Who tested what and when? Aside from the discussion of fine line in the sand between testing and actually bombing, who bombed who, where, and when? Today's (February 2026) media view of global relations and history, is it really the truth of what has happened even considering events as recent as WWI?
Why is this relevant?
The start if 2026 has several ugly ruts or stalemates on the global relations level, but the lives lost are not stale, it keeps going.
Major situations right through here are:
Situation of Russia and Ukraine involving weaponry.
Discomforts in the Middle East, Markedly Palestine, Israel, Iran, while potentialities of unrest exist in other regions such as Syria.
So is it really true a simplicity that Russia is a mammoth that has always been, and it is wisest that it shall go untouched, perhaps the home of the historic woolly mammoth, respective size of the nation geographically and military might?
It turns out that essays, investigations, and evaluations of all these questions, from WWI on through 2/2026, have been done which expose some truths not often seen in today's media, and, those essays did not take into consideration a broader range of events that could affect a perspective.
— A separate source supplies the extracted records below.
Paper: PMC9986671 (part 32 of 57)
Source: Rummagene, which extracts columns of genes from supplementary tables. Genes are given as human symbols even where the study used another organism, and not in the table's order.

Column: 41598_2023_30892_MOESM3_ESM.xlsx-GSE44770-Unnamed_466
Caption: infection (Fig. 1a and Supplementary 1). Pathway Analysis of upregulated genes showed AGE-RAGE and p5**3**  Supplementary Information 3
Genes (19): AEBP1 ARL6IP1 DENND4B DYNC2I2 ESCO1 INSIG2 KTN1 MYH9 NOTCH4 RALGPS2 SLC44A1 SPRED1 TBX20 TNIP3 TPP1 TULP1 VAV3 ZNF365 ZNF608

Column: 41598_2023_30892_MOESM3_ESM.xlsx-GSE44770-Unnamed_467
Caption: infection (Fig. 1a and Supplementary 1). Pathway Analysis of upregulated genes showed AGE-RAGE and p5**3**  Supplementary Information 3
Genes (19): ACSL1 APBB1IP CD7 CITED4 COCH DBP EDN1 FTH1 HAGH HIPK2 ITPR3 PPP2R2A RHOBTB2 RNF185 SLIT1 TIGD6 TMED4 UBE2B UBR5

Column: 41598_2023_30892_MOESM3_ESM.xlsx-GSE44770-Unnamed_468
Caption: infection (Fig. 1a and Supplementary 1). Pathway Analysis of upregulated genes showed AGE-RAGE and p5**3**  Supplementary Information 3
Genes (19): ANKRD6 CYFIP2 ELMOD2 EPS8L1 ITPKB LDAF1 LIMD1 NUP155 PHETA1 PTOV1 RAB20 RAB5A RALA RHOG RPS17 RPS6KA2 YWHAG ZFP57 ZNF787

Column: 41598_2023_30892_MOESM3_ESM.xlsx-GSE44770-Unnamed_469
Caption: infection (Fig. 1a and Supplementary 1). Pathway Analysis of upregulated genes showed AGE-RAGE and p5**3**  Supplementary Information 3
Genes (18): ABI1 ABL1 ACSL3 BNIP2 CD300LG EIF4G1 P2RY2 PRMT8 RHOH RPS16 RPS6KA1 SERPINE1 SLC2A13 SRGN UBE2C UBR5 USP12 XPO4

Column: 41598_2023_30892_MOESM3_ESM.xlsx-GSE44770-Unnamed_470
Caption: infection (Fig. 1a and Supplementary 1). Pathway Analysis of upregulated genes showed AGE-RAGE and p5**3**  Supplementary Information 3
Genes (18): ANKRD10 ARPC5L CBFA2T3 CDYL2 DPF3 MCL1 MKKS MTF1 P2RY1 PHF12 RAD9A RNF141 RPL18A RRBP1 RUNX1 TAS1R3 TOP3A ZNF800

Column: 41598_2023_30892_MOESM3_ESM.xlsx-GSE44770-Unnamed_471
Caption: infection (Fig. 1a and Supplementary 1). Pathway Analysis of upregulated genes showed AGE-RAGE and p5**3**  Supplementary Information 3
Genes (19): AP1M1 AP3B1 BTRC CARHSP1 CBL CIT ECD FLAD1 HCLS1 MCM7 NOAZFP RAB33A RBM14 SLC13A5 SRGAP3 STMN3 TMED2 TTC14 ZNF782

Column: 41598_2023_30892_MOESM3_ESM.xlsx-GSE44770-Unnamed_472
Caption: infection (Fig. 1a and Supplementary 1). Pathway Analysis of upregulated genes showed AGE-RAGE and p5**3**  Supplementary Information 3
Genes (18): ADD1 CHRM3 CNOT10 EIF2B4 GLUL ITPKC JAZF1 MCL1 OR1D2 PPP2R1A RHOF SLC15A4 SLC4A1 TMED7 TMEM131L USP49 VAV2 ZC3H4

Column: 41598_2023_30892_MOESM3_ESM.xlsx-GSE44770-Unnamed_473
Caption: infection (Fig. 1a and Supplementary 1). Pathway Analysis of upregulated genes showed AGE-RAGE and p5**3**  Supplementary Information 3
Genes (19): ADARB1 BOLA3 CHEK2 CLDN10 DDX55 EYA2 IL17RD IL1R1 JDP2 MAPK9 PLCB4 RAB3C RALGPS1 SKIL TIMM44 TRAPPC5 TUB UVRAG WDR4

Column: 41598_2023_30892_MOESM3_ESM.xlsx-GSE44770-Unnamed_474
Caption: infection (Fig. 1a and Supplementary 1). Pathway Analysis of upregulated genes showed AGE-RAGE and p5**3**  Supplementary Information 3
Genes (19): ATP2B2 B3GNT8 CAD CD164 CHEK1 CTNND1 ENG ENO1 ERICH1 EXOC4 FANCC KRT2 MCL1 P2RX5 PTBP1 RRAGD SUPT5H ZDHHC14 ZYG11B

Column: 41598_2023_30892_MOESM3_ESM.xlsx-GSE44770-Unnamed_475
Caption: infection (Fig. 1a and Supplementary 1). Pathway Analysis of upregulated genes showed AGE-RAGE and p5**3**  Supplementary Information 3
Genes (19): ADARB2 CKAP2 CLSTN1 DNAJA4 FAM20B GAS2 LEPROTL1 MOAP1 NME7 PARP2 SEPHS2 SERAC1 SF3B4 SLC11A2 SYNJ2 SYT7 TBX19 TMEM132E VDAC3

Column: 41598_2023_30892_MOESM3_ESM.xlsx-GSE44770-Unnamed_476
Caption: infection (Fig. 1a and Supplementary 1). Pathway Analysis of upregulated genes showed AGE-RAGE and p5**3**  Supplementary Information 3
Genes (19): ASNS B3GNT2 BNIP2 CLDND1 CLK1 COG2 EXOC6 GPATCH8 IZUMO1 MAB21L1 NEIL1 OXSR1 PGPEP1 REST RHOU SCRT1 SLC37A1 SOX4 TNC

Column: 41598_2023_30892_MOESM3_ESM.xlsx-GSE44770-Unnamed_477
Caption: infection (Fig. 1a and Supplementary 1). Pathway Analysis of upregulated genes showed AGE-RAGE and p5**3**  Supplementary Information 3
Genes (19): ACSL5 AHNAK APPBP2 ARL6IP6 DCK GAS7 HEG1 IRS2 LSM4 MAPRE2 NUB1 PFN1 PRIM2 REEP5 SBK1 SLC37A3 SPEN TLL2 TNK2

Column: 41598_2023_30892_MOESM3_ESM.xlsx-GSE44770-Unnamed_478
Caption: infection (Fig. 1a and Supplementary 1). Pathway Analysis of upregulated genes showed AGE-RAGE and p5**3**  Supplementary Information 3
Genes (19): AHR ANKRD55 ASNS ATE1 CSPP1 DRC9 FANCG GNB2 GPR37L1 HS6ST3 P4HA2 PALM2AKAP2 RPL10 SLC20A1 SOX5 TNPO2 TWF1 VIP ZDHHC14

Column: 41598_2023_30892_MOESM3_ESM.xlsx-GSE44770-Unnamed_479
Caption: infection (Fig. 1a and Supplementary 1). Pathway Analysis of upregulated genes showed AGE-RAGE and p5**3**  Supplementary Information 3
Genes (18): AKAP1 AKAP5 BCL3 COPS6 ETV5 FRAT1 FXR1 MYT1L NIBAN1 PLA2G12A RHEB RPL10A SELENOP STMN1 TIPIN TTC13 UBE2N VAV2

Column: 41598_2023_30892_MOESM3_ESM.xlsx-GSE44770-Unnamed_480
Caption: infection (Fig. 1a and Supplementary 1). Pathway Analysis of upregulated genes showed AGE-RAGE and p5**3**  Supplementary Information 3
Genes (19): ADNP2 AOAH CDH9 CNOT7 CREB3 ESCO1 FAHD1 GPX1 IL15RA ITPRID2 LYZL4 PDPN PLEKHM2 REEP3 RUNX3 STMN2 STT3A UGCG UGDH

Column: 41598_2023_30892_MOESM3_ESM.xlsx-GSE44770-Unnamed_481
Caption: infection (Fig. 1a and Supplementary 1). Pathway Analysis of upregulated genes showed AGE-RAGE and p5**3**  Supplementary Information 3
Genes (18): CDC50A CDH8 CDK5 COG1 FGD2 HLA-A KIAA0513 MAP4K4 P4HA3 REEP6 RPL13A RUNX1 SFPQ STMN3 STN1 STXBP5 TM9SF3 ZDHHC20

Column: 41598_2023_30892_MOESM3_ESM.xlsx-GSE44770-Unnamed_482
Caption: infection (Fig. 1a and Supplementary 1). Pathway Analysis of upregulated genes showed AGE-RAGE and p5**3**  Supplementary Information 3
Genes (19): ADARB2 AFG3L2 CHN2 FCHSD2 ICA1L JMJD6 LMNA MRPL58 NPEPPS POLM RAB5A RHEB RNF182 RPL37 SCD5 TAF4B TIAM2 VASP ZFP91

Column: 41598_2023_30892_MOESM3_ESM.xlsx-GSE44770-Unnamed_483
Caption: infection (Fig. 1a and Supplementary 1). Pathway Analysis of upregulated genes showed AGE-RAGE and p5**3**  Supplementary Information 3
Genes (19): AFG3L2 ATP6V1B2 BCL2L1 BNIP3 BRD7 FGF7 FNBP1L GALNT17 JUNB MXD1 NUS1 REEP3 RPS3 SORBS1 SPIRE2 TIAM1 UBTD1 WIPI1 ZDHHC21

Column: 41598_2023_30892_MOESM3_ESM.xlsx-GSE44770-Unnamed_484
Caption: infection (Fig. 1a and Supplementary 1). Pathway Analysis of upregulated genes showed AGE-RAGE and p5**3**  Supplementary Information 3
Genes (19): ATG4B BCL3 BMPR2 BOLA3 CMTM6 DNAL4 FAH GADD45B GDPD5 GLDN GPR158 IER5 IPO9 KATNAL1 METTL6 NBL1 NES PATL1 RPL17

Keep in mind that back in the WWI era, information sharing on a global level isn't what it's like today. It might have taken years or decades for the people of one country to know the deeds of another country. Especially events like testing and dropping bombs.
Meanwhile, propaganda and how bunch of 'highly educating' books were being churned out, which left the 'highly educated', undereducated.
Here is a brief look at some of the topics, that when studied altogether at the same time, without one-sided propaganda, might affect the lenses and perspectives of what happened from the timeline hallmarked by terms like Bolsheviki, WWI, WWII, and the major events and developments of today:
American Expeditionary Force Siberia or AEF-S
'was a formation of the United States Army involved in the Russian Civil War in Vladivostok, Russia, after the October Revolution, from 1918 to 1920. The force was part of the larger Allied North Russia intervention. As a result of this expedition, early relations between the United States and the Soviet Union were poor.'
https://en.wikipedia.org/wiki/American_Expeditionary_Force,_Siberia
Rarely if ever, has grade school material been out in front of me that says along the lines 'nearly a couple of hundred US troops died in the cause, here is the list of veterans'; I haven't heard it from any other student, from any school, anywhere, any time.
Recurrent question, what's Romanovka?, or which is which?
'The Battle of Romanovka was fought in June 1919 during the Russian Civil War. Russian Bolsheviks of Yakov Tryapitsyn launched a surprise attack on an American army camp at Romanovka, near Vladivostok.'
https://en.wikipedia.org/wiki/Battle_of_Romanovka
Yalta Conference
Lop Nur or Lop Nor testing, when was it?
-Online information may generally point to a start of about October 1964 with over 40 tests spanning through the mid 1990s.
Russian bomb testing, when was it?
-Briefly, fast access online sources might say,
RDS-1 or "First Lightning" (designated "Joe-1" by US), on August 29, 1949. The test took place at the Semipalatinsk Test Site in Kazakhstan.
Nakasaki/Nagasaki and Hiroshima bombings, when were they?
-Generally, early August 1945
Essays written:
In the referenced book, before, including, and around the essays 'A Military Necessity' (Feis), and Paterson's 'American Expressionism and Power'.
May beg a question such as, what accounts for lack of information on Lop Nur and Russia testing in these?
(Maybe there is down in there somewhere, but expounding paragraphs didn't seem readily noticeable.)
From the intro of the chapter 'The Atomic Bomb and Diplomacy', (Vol II of Major Problems in American Foreign Policy...Docs, Essays),
'Authorized...on populated areas because that was the only way to shorten the war and save American lives. Until the 1960s most historians accepted that conclusion. But recent scholarship, although not denying the argument that American lives would have been spared, has suggested that other considerations also influenced American leaders: relations with Soviet Russia, emotional revenge, momentum, and perhaps racism. Scholars today are also debating why several alternatives... we're not tried.'
Along with obviously I'm further behind in my readings than I should be, (I'm probably not the only one), the statement in that intro says, the concept is nothing new. The book was published in 1978.
What's this about encroachment towards being un-American if flow doesn't go with certain individuals, certain plans?
Maybe some folks grew up with parents or grandparents that were impressions youths back in the 1960s, and the warplans was the say all folkway, in order to truly have fealty to America.
Then again there's strong argument to that as the turbulent 60s probably wouldn't have been turbulent if everyone agreed on everything.
I never grew up to hold or express racism against anyone, whether they be from the Far East, Far West, nor aspects of myself and own history, or own people/s. I'm not going to start, the racism etc, anywhere in the timeline from 1978 on through the future.
That's the way of the ultimate heights of peace.